The transition from mandate to recommendation applies to all people regardless of their vaccination status, she said.
The California Department of Public Health continues to require masking in higher-risk settings such as public transit, health care facilities, shelters, jails, and long-term care facilities, and the county will follow those requirements.
"We are very encouraged by the progress we have made. We have much less COVID spreading in our community as compared to two weeks ago or even a week ago," Cody said in a statement.
"While indoor masking in public spaces will no longer be required, it still makes sense to do. Wearing a mask is part of working together to protect others, especially the most vulnerable among us."
The county discontinued using local rules for schools and child care settings in mid-2020 and has followed state guidance and rules since that time. On Monday, the state announced that universal masking requirements for those settings will be lifted after March 11, but strongly recommends mask use indoors in these places.
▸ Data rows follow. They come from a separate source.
Possible Homo sapiens genes, matched automatically to the figure's text: ST8SIA1, ST3GAL5, ST8SIA3, B4GALNT1, B3GALT4, ST3GAL2, ST8SIA5

Caption: Biosynthetic pathway for the ganglio-series of glycosphingolipids. Gangliosides are named according to the simplified nomenclature of Svennerholm (): the “ganglio” core containing four saccharide residues is designated by the letter G, followed by a letter designating the total number of sialic acids (M, mono; D, di; T, tri; Q, tetra; P, penta; A, asilo, none). The following number represents the length of the ganglio core, with 1 representing the full four-saccharide core, and shorter structures having higher numbers. Lower case letters designate the number of sialic acids linked to the internal Gal residue (a=1, b=2) and Greek letters indicate number of sialic acids linked to the GalNAc residue (α=1, β=2). Glycosyltransferase genes are represented by boxes. Gangliosides are represented by circles. Shade code represent gene expression and ganglioside level changes found in the present study: light grey indicates changes in the R6/1 transgenic mouse; black indicates changes in human HD caudate; dark grey, indicates changes in both, human and mouse. Based on KEGG Pathway Database, reference pathway mim00604 (www.kegg.com/kegg/pathway.html)
Paper: Glycolipid and Ganglioside Metabolism Imbalances In Huntington’s Disease. Paula A. Desplats, et al. Neurobiol Dis. ;27(3):265-277. PMC2082128, F7
Pathway figure: Biosynthetic pathway for the ganglio-series of glycosphingolipids
# XapR regulon

Organism: Citrobacter koseri ATCC BAA-895
Source: RegPrecise 3
Regulator type: Transcription factor
Regulation mode: activator
Size: 3 genes in 1 operons
Method: comparative genomics reconstruction; positions are relative to the first gene's start codon

Regulated operons:
- xapA-xapB-xapR. Site: TCAATATACATTTTATATCGA at -120 (score 6.2). Genes: xapA (CKO_00389): Xanthosine phosphorylase (EC 2.4.2.1); xapB (CKO_00390): Xanthosine permease; xapR (CKO_00391): Xanthosine operon regulatory protein XapR, LysR family.

Biological process: Xanthosine utilization
Effector: Deoxyinosine; Xanthosine
Regulator family: LysR
Regulator locus tag: CKO_00391
Regulog: XapR - Enterobacteriales
MNXR175857: RXN-10879.c

Reaction: adenosine 3',5'-bisphosphate + 24-Epicathasterone-Sulfates = 3'-phosphoadenylyl sulfate + 24-epicathasterone
Not balanced or not checked.
Compounds:
- adenosine 3',5'-bisphosphate (MNXM1103458; chebi:58343), C10H11N5O10P2, charge -4, SMILES NC1=NC=NC2=C1N=CN2[C@@H]1O[C@H](COP(=O)([O-])[O-])[C@@H](OP(=O)([O-])[O-])[C@H]1O
- 24-Epicathasterone-Sulfates (MNXM14427; seedM:cpd21978), C28H46O3*2, charge 0, SMILES [*]O[C@H]1CC[C@@]2(C)[C@H](C1)C(=O)C[C@@H]1[C@@H]2CC[C@]2(C)[C@@H]([C@H](C)[C@H](C[C@H](C)C(C)C)O[*])CC[C@@H]12
- 3'-phosphoadenylyl sulfate (MNXM1104555; chebi:58339), C10H11N5O13P2S, charge -4, SMILES NC1=NC=NC2=C1N=CN2[C@@H]1O[C@H](COP(=O)([O-])OS(=O)(=O)[O-])[C@@H](OP(=O)([O-])[O-])[C@H]1O
- 24-epicathasterone (MNXM819803; metacycM:CPD-11837), C28H48O3, charge 0, SMILES CC(C)[C@@H](C)C[C@H](O)[C@@H](C)[C@H]1CC[C@H]2[C@@H]3CC(=O)[C@H]4C[C@@H](O)CC[C@]4(C)[C@H]3CC[C@]12C

The same reaction in each source database:
- ModelSEED rxn21177 (RXN-10879.c): 3-phosphoadenylylsulfate + 24-epicathasterone = Adenosine 3-5-bisphosphate + 24-Epicathasterone-Sulfates
Pyruvate decarboxylation complex, PDC6 variant
Organism: Saccharomyces cerevisiae S288C
Complex Portal accession: CPX-26772
Assembly: Homotetramer

Minor pyruvate decaroboxylase complex (see also CPX-26770 and CPX-26771). Responsible for catalyzing the nonoxidative conversion of pyruvate to acetaldehyde (the direct precursor to ethanol) and carbon dioxide during alcoholic fermentation. Also involved in the decarboxylation of the more complex 2-oxo acids, primarily amino acids, which involves transamination to 2-oxo acids (step 1), and the reduction of resulting aldehydes to alcohols (step 3). Pyruvate decarboxylases are key biocatalysts in chemoenzymatic synthesis, used both in fermentation processes and in vitro applications, including the production of ephedrine, vitamin E, and phenylethanol (rose aroma).

Properties: Forms a compact homotetramer organized as a dimer of dimers with 2-fold symmetry. Within each dimer, subunit contacts involve residues from the alpha and gamma domains, whereas interdimer contacts within the tetramer occur predominantly between the beta domains.

Gene Ontology: pyruvate fermentation to ethanol (GO:0019655); aromatic amino acid family catabolic process to alcohol via Ehrlich pathway (GO:0000949); pyruvate decarboxylase activity (GO:0004737); catalytic complex (GO:1902494); cytoplasm (GO:0005737); nucleus (GO:0005634)

Components:
magnesium(2+) (CHEBI:18420), 4 copies
thiamine(1+) diphosphate(3-) (CHEBI:58937), 4 copies
PDC6 (Pyruvate decarboxylase isozyme 3, UniProt P26263), 4 copies

EC: 4.1.1.74, 4.1.1.72, 4.1.1.43
Rhea reactions: RHEA:45484, RHEA:21108, RHEA:54368, RHEA:50312, RHEA:55072, RHEA:14185, RHEA:18017, RHEA:54356
Evidence: biological system reconstruction evidence based on paralogy evidence used in manual assertion (ECO:0005546)
References: PMID 9655924, PMID 26253003, PMID 18281432
Cadherin-like protein 26 (gene CDH26, UniProt Q8IXH8, HMDBP07516, locus 20q13.33); also called Cadherin-like protein VR20

Organism: Homo sapiens
Location: Cell membrane; Single-pass type I membrane protein
General function: Involved in calcium ion binding
Specific function: Cadherins are calcium dependent cell adhesion proteins. They preferentially interact with themselves in a homophilic manner in connecting cells; cadherins may thus contribute to the sorting of heterogeneous cell types
Domains: Cadherin (PF00028)

Associated metabolites:
Calcium

Gene Ontology:
Component: cell part; membrane; plasma membrane
Function: ion binding; cation binding; metal ion binding; binding; calcium ion binding
Process: cellular process; cell adhesion; cell-cell adhesion; homophilic cell adhesion

References:
PMID 14702039, PMID 15489334, PMID 11780052
Organism: Homo sapiens

Complexes listed under this subunit:
[this subunit] x3 [PDB; PDB:3wcd, PDB:3wsa, PDB:1ezf, PDB:3wch, PDB:3wcl, PDB:3wcm, PDB:3lee, PDB:3wcj]

Subunit: FDFT1
Causal activity model. Organism: Saccharomyces cerevisiae S288C.

1. activity of CPX-1624 [PMID 34089296]
   is causally upstream of or within mitophagy [PMID 34089296]

2. activity of CPX-1624 [PMID 30573630]
   part of: membrane fission [PMID 30573630]

Gene products: CPX-1624

Model: enabled by CPX-1624 Scer
# 6-Hydroxyferuloyl-CoA <=> Scopoletin + CoA
KEGG reaction R11550

[Equation]
6-Hydroxyferuloyl-CoA <=> Scopoletin + CoA

[Compounds]
- CoA (C00010, C21H36N7O16P3S)
- Scopoletin (C01752, C10H8O4)
- 6-Hydroxyferuloyl-CoA (C21459, C31H44N7O20P3S)

[Substrate-product pairs]
- Scopoletin / 6-Hydroxyferuloyl-CoA (RC03468)

[Pathways]
- Biosynthesis of various plant secondary metabolites (map00999)
- Biosynthesis of secondary metabolites (map01110)

[Comment]
- spontaneous

[Cross-references]
- RHEA: 57863
# Nucleosome complex, H2A type 1 variant
Organism: Homo sapiens
Complex Portal accession: CPX-25754
Also called: Nucleosome core particle
Assembly: Heterooctamer

Nucleosome core particle (NCP), fundamental structural unit of chromatin. Nucleosomes wrap and compact DNA into chromatin, limiting DNA accessibility to the cellular machineries which require DNA as a template. Histones thereby play a central role in transcription regulation, DNA repair, DNA replication and chromosomal stability.

Properties: Octameric core of histone proteins around which nearly two turns of 147 bp DNA are wrapped to form the NCP. The octamer is composed of two copies of each of four histone types, H2A, H2B, H3 and H4, which contain a simple three-helix motif enabling them to form histone-fold dimers H2A-H2B and H3-H4. These dimers in turn combine in a dyad symmetric helical arrangement as the (H2A-H2B:H3-H4)2 octamer. The H3-H4 heterodimers pair to form a tetramer through interactions of a four-helix bundle (alpha2 and alpha3 of H3 from each dimer). The association of this (H3-H4)2 tetramer with DNA is the first step in nucleosome assembly. Each H2A-H2B heterodimer binds to the (H3-H4)2 tetramer via another, homologous, four-helix bundle (alpha2 and alpha3 from both H2B and H4), joining the H2B and H4 histone folds.

Gene Ontology: DNA binding (GO:0003677); chromatin organization (GO:0006325); nucleosome (GO:0000786)

Components:
double-stranded DNA (CHEBI:4705), 1 copy
H2BC11 (Histone H2B type 1-J, UniProt P06899), 2 copies
H2AC11 (Histone H2A type 1, UniProt P0C0S8), 2 copies
H4C1 (Histone H4, UniProt P62805), 2 copies
H3C1 (Histone H3.1, UniProt P68431), 2 copies

PDB structures: 8GUK
Evidence: physical interaction evidence used in manual assertion (ECO:0000353); emdb:EMD-34275
References: PMID 15951514, PMID 21812398, PMID 38519511, PMID 28104852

Cody noted that businesses still can require patrons and employees to wear masks indoors.
County health leaders had delayed lifting the mask requirement when other Bay Area counties and the state rolled back the universal mask mandate in mid-February because the county hadn't met its final required public health metric: a seven-day rolling average of new cases at 550 or below for seven consecutive days. (The county already had met its two other metrics of a vaccination rate of 80% of the population and low and stable COVID-19 hospitalizations.)
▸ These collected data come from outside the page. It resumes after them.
Caption: In this figure, 3b is a magnified illustration of the synaptic level shown in 3a. In 3a, Glu is the biochemical compound with the highest concentration in the mammalian brain[]. It is the carboxylate anion of glutamic acid, a non-essential α-amino acid used extensively for protein biosynthesis. Glu is the primary excitatory neurotransmitter in the CNS, where it activates neurons via its dedicated receptors[]. Within cells, Glu is typically stored in vesicles (3a.1), while extracellular Glu is recycled by plasma membrane transporters at a steady rate to avoid its accumulation in the extracellular space[]. Since ATP must bind both to the Na+/K+ (sodium/potassium) ATPase (3a.2) and to the plasma membrane Ca2+ ATPase (PMCA) (3a.3) to maintain the electrochemical potential of the cell membrane, TBI-related hypoxia results in ATP production impairment, and thereby to membrane depolarization. In 3b, the accumulation of extracellular Glu results in the opening of an excessive fraction of Ca2+-permeable Glu NMDARs (3b.7) and in the consequent flow of Ca2+ into the neuron (3b.8)[],[]. Simultaneously, a membrane potential decrease due to NMDAR activation results in the opening of voltage-gated Ca2+ channels (VLCCs) (3b.9), which leads to further membrane potential decrease. γ-aminobutyric acid (GABA) is produced from Glu by means of the tonically-active glutamic acid decarboxylase (GAD) enzyme (3a.16). In the mammalian CNS, it is the chief neurotransmitter responsible for inhibiting synaptic activity[, ], exerting its effect primarily via the activation of ionotropic GABAA receptors. GABA concentrations are relatively higher presynaptically, where its levels are controlled by phasically-active GAD[]. Synaptically-released GABA is uptaken by glia via GABA transporters (GATs) (3a.18) and converted to Glu in mitochondria (3a.19). Glu is then converted to glutamine (Gln) (3a.20) and transported by system A Gln transporters (SATs) back into neurons (3a.21), where Gln is reconverted to Glu, by the action of glutaminase (GLS-2) (3a.22) and reused to produce GABA[]. Subsequent to TBI, the number of GATs decreases partly due to the death of GABAergic neurons, where GATs are produced. This lowers the rate at which GABA is reuptaken by glia, such that the extracellular concentration of GABA increases and the rate of its conversion to Glu and then to Gln decreases[],[]. The net result of this process is a decrease in the amount of Gln which is exported from glia to the extracellular space and then to GABAergic neurons via SATs[]. After TBI, GABAergic signaling may be disrupted partly because of modifications to GABAA subunits, including the GABAA α1, α4, γ2 and δ subunits (3b.26). The earliest changes to the α1 subunit occur in the first day after injury and are brought about by disruptions of the pathway involving the Janus Kinase (JaK) and Signal Transducer and Activator of Transcription (STAT) protein (i.e. the JAK/STAT pathway) (3b.25)[],[],[]. Such disruptions result in neuronal membrane depolarization (3b.27) and in weaker downregulation of neuronal excitation (3b.28)[]. GABAB regulates gene expression by activating protein kinase A (PKA) (3b.30) in the presence of cyclic adenosine monophosphate (cAMP). This second messenger is bound to by cAMP (3b.29) response element-binding (CREB) proteins (3b.31), thereby increasing or decreasing the transcription of downstream genes (3b.32)[].
Paper: Multimodal Imaging of Neurometabolic Pathology due to Traumatic Brain Injury. John Darrell Van Horn, et al. Trends Neurosci. 2017 Jan;40(1):39-59. PMC6492940, F3
Pathway figure: Multimodal Imaging of Neurometabolic Pathology due to Traumatic Brain Injury
MNXR136895: 3oxoacyl-acp reductase (c16:1(c7))

Reaction: cis-3-hydroxyhexadec-7-enoyl-acp + NADP(+) = cis-3-oxohexadec-7-enoyl-acp + NADPH
Not balanced or not checked.

The same reaction in each source database:
- ModelSEED rxn12318 (3oxoacyl-acp reductase (c16:1(c7)); C16:1(C7)-3OXOACP-REDUCTASE-RXN): NADPH + cis-3-oxohexadec-7-enoyl-acp = NADP + cis-3-hydroxyhexadec-7-enoyl-acp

Cody said on Tuesday the county had now reached sustained and encouraging numbers. Nearly 85% of residents have been vaccinated and nearly 70% have received boosters. The seven-day rolling average of cases has dropped to 350 per day and continues to decrease. Hospitalizations are also stable, with more identified cases of COVID-19 being found while patients are being treated for other conditions rather than as the primary diagnosis.
But Cody also warned that the virus is still causing severe illness and deaths. It's still an airborne respiratory virus that has the potential to mutate to another variant and it can still cause large numbers of long COVID-19 cases, in which symptoms and ailments can continue for months.
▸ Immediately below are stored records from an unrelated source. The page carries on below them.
   note: UDP-D-apiose/UDP-D-xylose synthase   also forming UDP-D-xylose (see R01384); natural substrates
   ids: KEGG R01386; MetaCyc RXN-7770; SABIO-RK 1586
8. alpha-D-glucosamine 1-phosphate = D-glucosamine 6-phosphate
   enzyme: phosphoglucosamine mutase (EC 5.4.2.10) [Escherichia coli K-12 glmM; Bacillus subtilis subsp. subtilis str. 168 glmM]; phosphogalactosamine mutase (EC 5.4.2.13); phosphoglucomutase (alpha-D-glucose-1,6-bisphosphate-dependent) (EC 5.4.2.2) [Homo sapiens PGM1, PGM2; Mus musculus Pgm1, Pgm2; Saccharomyces cerevisiae S288C PGM1, PGM2; Escherichia coli K-12 pgm; Arabidopsis thaliana At1g23190, At1g70730, PGMP; Bacillus subtilis subsp. subtilis str. 168 pgcA]; phosphoacetylglucosamine mutase (EC 5.4.2.3) [Homo sapiens PGM3; Mus musculus Pgm3; Saccharomyces cerevisiae S288C PCM1; Arabidopsis thaliana DRT101]; phosphomannomutase (EC 5.4.2.8) [Homo sapiens PMM1, PMM2; Mus musculus Pmm1, Pmm2; Saccharomyces cerevisiae S288C SEC53; Escherichia coli K-12 manB; Arabidopsis thaliana PMM]
   note: intermediate (alpha-D-glucosamine 1,6-bisphosphate); natural substrates
   ids: KEGG R02060; MetaCyc 5.4.2.10-RXN; SABIO-RK 2077; BRENDA BR22836,BS141667
9. acetyl-CoA + alpha-D-glucosamine 1-phosphate = CoA + N-acetyl-alpha-D-glucosamine 1-phosphate
   enzyme: glucosamine-1-phosphate N-acetyltransferase (EC 2.3.1.157) [Escherichia coli K-12 glmU; Bacillus subtilis subsp. subtilis str. 168 glmU]
   note: natural substrates
   ids: KEGG R05332; MetaCyc 2.3.1.157-RXN; SABIO-RK 4940; BRENDA BR29474,BS189550
10. alpha-D-mannose 1-phosphate = D-mannose 6-phosphate
   enzyme: phosphoglucosamine mutase (EC 5.4.2.10) [Escherichia coli K-12 glmM; Bacillus subtilis subsp. subtilis str. 168 glmM]; phosphoglucomutase (alpha-D-glucose-1,6-bisphosphate-dependent) (EC 5.4.2.2) [Homo sapiens PGM1, PGM2; Mus musculus Pgm1, Pgm2; Saccharomyces cerevisiae S288C PGM1, PGM2; Escherichia coli K-12 pgm; Arabidopsis thaliana At1g23190, At1g70730, PGMP; Bacillus subtilis subsp. subtilis str. 168 pgcA]; phosphomannomutase (EC 5.4.2.8) [Homo sapiens PMM1, PMM2; Mus musculus Pmm1, Pmm2; Saccharomyces cerevisiae S288C SEC53; Escherichia coli K-12 manB; Arabidopsis thaliana PMM]
   note: intermediate (see [CPD:C03693]); natural substrates
   ids: KEGG R01818; MetaCyc PHOSMANMUT-RXN; SABIO-RK 69; BRENDA BR24,BS1189
11. GTP + alpha-D-mannose 1-phosphate = diphosphate + GDP-mannose
   enzyme: mannose-1-phosphate guanylyltransferase (EC 2.7.7.13) [Homo sapiens GMPPB; Mus musculus Gmppb; Saccharomyces cerevisiae S288C PSA1; Escherichia coli K-12 manC; Arabidopsis thaliana CYT1, At3g55590, At4g30570]; glucose-1-phosphate thymidylyltransferase (EC 2.7.7.24) [Escherichia coli K-12 rfbA, rffH; Bacillus subtilis subsp. subtilis str. 168 rmlA]; nucleoside-triphosphate-aldose-1-phosphate nucleotidyltransferase (EC 2.7.7.28); fucose-1-phosphate guanylyltransferase (EC 2.7.7.30) [Homo sapiens FPGT; Mus musculus Fpgt; Arabidopsis thaliana FKGP]; glucose-1-phosphate guanylyltransferase (EC 2.7.7.34); D-glycero-alpha-D-manno-heptose 1-phosphate guanylyltransferase (EC 2.7.7.71)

"Masks are still a very important layer of protection," she said at a press conference on Tuesday morning. "Along with providing additional protection for the most vulnerable individuals and groups, indoor masking, along with vaccines and other layered protections, provides the best defense against long COVID."
Whether the masks will stay off in the long run is an open question, she said.
"It's a balance. At some point we do need to transition in our county (to unmasking)," she said. But "we will have peaks and valleys. We probably will have another peak," as no one knows what variant will emerge or if it will be more contagious or severe.
County leaders advise anyone showing COVID-19 symptoms to get tested right away. Under a local order, health care systems are required to provide a COVID-19 test to patients if they have symptoms or were exposed to someone with COVID-19. For more information on tests, visit sccfreetest.org.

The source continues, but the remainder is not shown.